RNA isolation, real-time reverse transcription-PCR, and immunoblotting. RNA was isolated and quantitative reverse transcription-PCR (RT-PCR) done in the ABI Prism 7900HT Sequence Detection System from Applied Biosystems (Foster City, CA) as described (11). Primers used for CD24 were forward, 5'-CAATATTAAATCTGCTGGAGTTTCATG-3' and reverse, 5'-TCCATATTTCTCAAGCCACATTCA-3'. Our immunoblotting and detection protocol was employed as described (5), probing for CD24 (antibody SWA11, a gift of Dr. Peter Altevogt, Tumor Immunology Programme, German Cancer Research Center, Heidelberg, Germany), tubulin (Calbiochem, La Jolla, CA), or RalA and RalB (BD PharMingen, San Diego, CA).
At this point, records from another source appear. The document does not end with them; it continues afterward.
A KEGG organism pathway
Organism: Haemophilus influenzae R2866 (nontypeable) (Prokaryotes > Bacteria > other Gammaproteobacteria > Haemophilus)

## Reactions
  D-Xylulose <=> D-Xylulose 5-phosphate. ATP + D-Xylulose <=> ADP + D-Xylulose 5-phosphate (R01639, EC 2.7.1.17). Catalysed by xylulokinase: xylB (R2866_1287).
  D-Glucose 1-phosphate => UDP-glucose. UTP + D-Glucose 1-phosphate <=> Diphosphate + UDP-glucose (R00289, EC 2.7.7.9). Catalysed by UTP--glucose-1-phosphate uridylyltransferase: galU (R2866_1581).
  D-Mannonate <=> 2-Dehydro-3-deoxy-D-gluconate. D-Mannonate <=> 2-Dehydro-3-deoxy-D-gluconate + H2O (R05606, EC 4.2.1.8). Catalysed by mannonate dehydratase: uxuA (R2866_0649).
  D-Xylose <=> D-Xylulose (R01432, EC 5.3.1.5). Catalysed by xylose isomerase: xylA (R2866_1288).
  D-Ribulose 5-phosphate <=> D-Xylulose 5-phosphate (R01529, EC 5.1.3.1). Catalysed by ribulose-phosphate 3-epimerase: rpe (R2866_0018).
  D-Arabinose <=> D-Ribulose (R01577, EC 5.3.1.3). Catalysed by L-fucose/D-arabinose isomerase: fucI (R2866_1684).
  D-Ribulose 1-phosphate <=> Glycerone phosphate + Glycolaldehyde (R12696, EC 4.1.2.17). Catalysed by L-fuculose-phosphate aldolase: fucA (R2866_1687).

The pathway described above: Pentose and glucuronate interconversions - Haemophilus influenzae R2866 (nontypeable)
KEGG pathway hiz00040
Class: Metabolism > Carbohydrate metabolism
69. MAR02581, EC 1.14.99.1
   EPA + H+ + NADPH + 2 O2 -> H2O + NADP+ + PGH3  (cytosol)
   Genes: PTGS2 or PTGS1 or TBCB Closed in the default model.

70. MAR02583, EC 5.3.99.3
   PGH3 -> prostaglandin E3  (cytosol)
   Genes: PTGES3 or PTGES2 or PTGES
   Evidence: PMID 12234478 Closed in the default model.

71. MAR02582, EC 1.14.99.1
   EPA + H+ + NADPH + 2 O2 -> H2O + NADP+ + PGH3  (nucleus)
   Genes: PTGS2 or PTGS1 or TBCB Closed in the default model.

72. MAR02584, EC 5.3.99.3
   PGH3 -> prostaglandin E3  (nucleus)
   Genes: PTGES3 or PTGES2 or PTGES
   Evidence: PMID 12234478 Closed in the default model.

73. MAR02586, EC 1.13.11.34
   (18R)-HEPE + O2 -> 5,6-epoxy,(18R)-HEPE + H2O  (cytosol)
   Genes: ALOX5

74. MAR02587
   5,12,18R-TriHEPE <-> 5,6-epoxy,(18R)-HEPE + H2O  (cytosol)
   Evidence: PMID 11034610

75. MAR02588, EC 1.13.11.34
   (18R)-hydroxy-(5Z,8Z,11Z,14Z,16E)-eicosapentaenoic acid + O2 <-> 5,6-epoxy,(18R)-HEPE + H2O  (cytosol)
   Genes: ALOX5
   Evidence: PMID 11034610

Human tissue microarray analysis and immunohistochemistry. Our oligonucleotide microarray analysis of 23 human bladder carcinomas and control tissues has been described previously (11). Gene expression data from the Lenberg et al. oligonucleotide microarray series of normal kidney and renal cell carcinomas (12) and the Chen et al. cDNA array study of normal liver and hepatocellular carcinoma (13) are publicly available. The human bladder cancer tissue microarray and our immunohistochemistry methods have been described (14). Anti-CD24 (monoclonal; clone 24CO2; 1:100 dilution; Lab Vision, Fremont, CA) was applied to tissue microarray sections for 1 hour at room temperature. CD24 expression scoring was 0, 1+ (<10% positive cells), 2+ (10-50% positive cells), and 3+ (>50% positive cells). This was carried out by one pathologist (H.F.F.) blinded to patient outcome.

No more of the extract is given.